▸ Work to be completed: Nothing but the lines from the start of the records below through the line that has "- Tirode F et" should appear, each exactly as given.

▸ Entries supplied:
Campylobacter fetus CFV08A948-2A
================================

Carbohydrate-active enzymes of this genome, by CAZy family (locus or protein name [GenBank protein]).
Taxonomy ID: 196
Lineage: cellular organisms; Bacteria; Pseudomonadati; Campylobacterota; Epsilonproteobacteria; Campylobacterales; Campylobacteraceae; Campylobacter
Glycoside Hydrolases (GH) in 8 proteins; GlycosylTransferases (GT) in 29 proteins; Carbohydrate Esterases (CE) in 1 proteins

GH3
  GZ986_004405 [QMS65753.1]
GH23
  GZ986_006605 [QMS64319.1]
  GZ986_000545 [QMS65038.1]
GH73
  GZ986_009865 [QMS65934.1]
GH108
  GZ986_003440 [QMS65572.1]
  GZ986_002450 (fragment) [QMS65883.1]
  GZ986_005055 [QMS64025.1]
GHnc
  GZ986_010225 [QMS65978.1]
GT2
  GZ986_008835 [QMS64725.1]
  GZ986_007820 [QMS64537.1]
  GZ986_007760 [QMS64525.1]
  GZ986_005185 [QMS64049.1]
GT4
  GZ986_007850 [QMS64543.1]
  GZ986_008850 [QMS64727.1]
  GZ986_002690 [QMS65443.1]
  GZ986_008875 [QMS64731.1]
  GZ986_007840 [QMS64541.1]
  GZ986_007740 [QMS64521.1]
  GZ986_007735 [QMS64520.1]
  GZ986_002665 [QMS65438.1]
  GZ986_007865 [QMS64546.1]
  GZ986_002670 [QMS65439.1]
  GZ986_007745 [QMS64522.1]
  GZ986_007725 (PglA) [QMS64518.1]
GT9
  GZ986_007825 (RfaQ) [QMS64538.1]
  GZ986_007845 [QMS64542.1]
  GZ986_007810 (WaaC) [QMS64535.1]
  GZ986_007870 (WaaF) [QMS64547.1]
GT19
  GZ986_001640 [QMS65244.1]
GT28
  GZ986_004735 [QMS65815.1]
GT30
  GZ986_005885 (WaaA) [QMS64183.1]
GT51
  GZ986_005830 [QMS64173.1]
GT66
  GZ986_007730 [QMS64519.1]
GT119
  GZ986_006755 [QMS64346.1]
  GZ986_004730 [QMS65814.1]
GTnc
  GZ986_007855 [QMS64544.1]
  GZ986_008740 [QMS64709.1]
CE11
  GZ986_008305 [QMS64626.1]
- Hacker KE et al. (2016) Structure/Function Analysis of Recurrent Mutations in SETD2 Protein Reveals a Critical and Conserved Role for a SET Domain Residue in Maintaining Protein Stability and Histone H3 Lys-36 Trimethylation. J Biol Chem. PMID 27528607
- Tirode F et al. (1999) Reconstitution of the transcription factor TFIIH: assignment of functions for the three enzymatic subunits, XPB, XPD, and cdk7. Mol Cell. PMID 10024882
- Zhou M et al. (2021) Structural basis of nucleosome dynamics modulation by histone variants H2A.B andÂ H2A.Z.2.2. EMBO J. PMID 33073403
- Chapman JR et al. (2012) BRCA1-associated exclusion of 53BP1 from DNA damage sites underlies temporal control of DNA repair. J Cell Sci. PMID 22553214
Cytoskeleton organisation > actin and tubulin folding > post-CCT Tubulin folding pathway > TFC tubulin folding cofactors
Zoysia japonica ssp. nagirizaki, MapMan bin assignment (PLAZA 5.0)

Identifier: 20.3.3.1
Parent terms: is a Cytoskeleton organisation > actin and tubulin folding > post-CCT Tubulin folding pathway
Child terms with annotated genes: Cytoskeleton organisation > actin and tubulin folding > post-CCT Tubulin folding pathway > TFC tubulin folding cofactors > cofactor (TFC-A) (1); Cytoskeleton organisation > actin and tubulin folding > post-CCT Tubulin folding pathway > TFC tubulin folding cofactors > cofactor (TFC-B) (1); Cytoskeleton organisation > actin and tubulin folding > post-CCT Tubulin folding pathway > TFC tubulin folding cofactors > cofactor (TFC-C) (1); Cytoskeleton organisation > actin and tubulin folding > post-CCT Tubulin folding pathway > TFC tubulin folding cofactors > cofactor (TFC-E) (1)

Cytoskeleton organisation > actin and tubulin folding > post-CCT Tubulin folding pathway > TFC tubulin folding cofactors > cofactor (TFC-A) (1):
- Zjn_sc00066.1.g00910.1.sm.mkhc

Cytoskeleton organisation > actin and tubulin folding > post-CCT Tubulin folding pathway > TFC tubulin folding cofactors > cofactor (TFC-B) (1):
- Zjn_sc00004.1.g14340.1.sm.mkhc

Cytoskeleton organisation > actin and tubulin folding > post-CCT Tubulin folding pathway > TFC tubulin folding cofactors > cofactor (TFC-C) (1):
Zjn_sc00017.1.g03130.1.am.mk

Cytoskeleton organisation > actin and tubulin folding > post-CCT Tubulin folding pathway > TFC tubulin folding cofactors > cofactor (TFC-E) (1):
Zjn_sc00016.1.g06510.1.sm.mkhc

▸ Your solution:
Campylobacter fetus CFV08A948-2A
================================

Carbohydrate-active enzymes of this genome, by CAZy family (locus or protein name [GenBank protein]).
Taxonomy ID: 196
Lineage: cellular organisms; Bacteria; Pseudomonadati; Campylobacterota; Epsilonproteobacteria; Campylobacterales; Campylobacteraceae; Campylobacter
Glycoside Hydrolases (GH) in 8 proteins; GlycosylTransferases (GT) in 29 proteins; Carbohydrate Esterases (CE) in 1 proteins

GH3
  GZ986_004405 [QMS65753.1]
GH23
  GZ986_006605 [QMS64319.1]
  GZ986_000545 [QMS65038.1]
GH73
  GZ986_009865 [QMS65934.1]
GH108
  GZ986_003440 [QMS65572.1]
  GZ986_002450 (fragment) [QMS65883.1]
  GZ986_005055 [QMS64025.1]
GHnc
  GZ986_010225 [QMS65978.1]
GT2
  GZ986_008835 [QMS64725.1]
  GZ986_007820 [QMS64537.1]
  GZ986_007760 [QMS64525.1]
  GZ986_005185 [QMS64049.1]
GT4
  GZ986_007850 [QMS64543.1]
  GZ986_008850 [QMS64727.1]
  GZ986_002690 [QMS65443.1]
  GZ986_008875 [QMS64731.1]
  GZ986_007840 [QMS64541.1]
  GZ986_007740 [QMS64521.1]
  GZ986_007735 [QMS64520.1]
  GZ986_002665 [QMS65438.1]
  GZ986_007865 [QMS64546.1]
  GZ986_002670 [QMS65439.1]
  GZ986_007745 [QMS64522.1]
  GZ986_007725 (PglA) [QMS64518.1]
GT9
  GZ986_007825 (RfaQ) [QMS64538.1]
  GZ986_007845 [QMS64542.1]
  GZ986_007810 (WaaC) [QMS64535.1]
  GZ986_007870 (WaaF) [QMS64547.1]
GT19
  GZ986_001640 [QMS65244.1]
GT28
  GZ986_004735 [QMS65815.1]
GT30
  GZ986_005885 (WaaA) [QMS64183.1]
GT51
  GZ986_005830 [QMS64173.1]
GT66
  GZ986_007730 [QMS64519.1]
GT119
  GZ986_006755 [QMS64346.1]
  GZ986_004730 [QMS65814.1]
GTnc
  GZ986_007855 [QMS64544.1]
  GZ986_008740 [QMS64709.1]
CE11
  GZ986_008305 [QMS64626.1]
- Hacker KE et al. (2016) Structure/Function Analysis of Recurrent Mutations in SETD2 Protein Reveals a Critical and Conserved Role for a SET Domain Residue in Maintaining Protein Stability and Histone H3 Lys-36 Trimethylation. J Biol Chem. PMID 27528607
- Tirode F et al. (1999) Reconstitution of the transcription factor TFIIH: assignment of functions for the three enzymatic subunits, XPB, XPD, and cdk7. Mol Cell. PMID 10024882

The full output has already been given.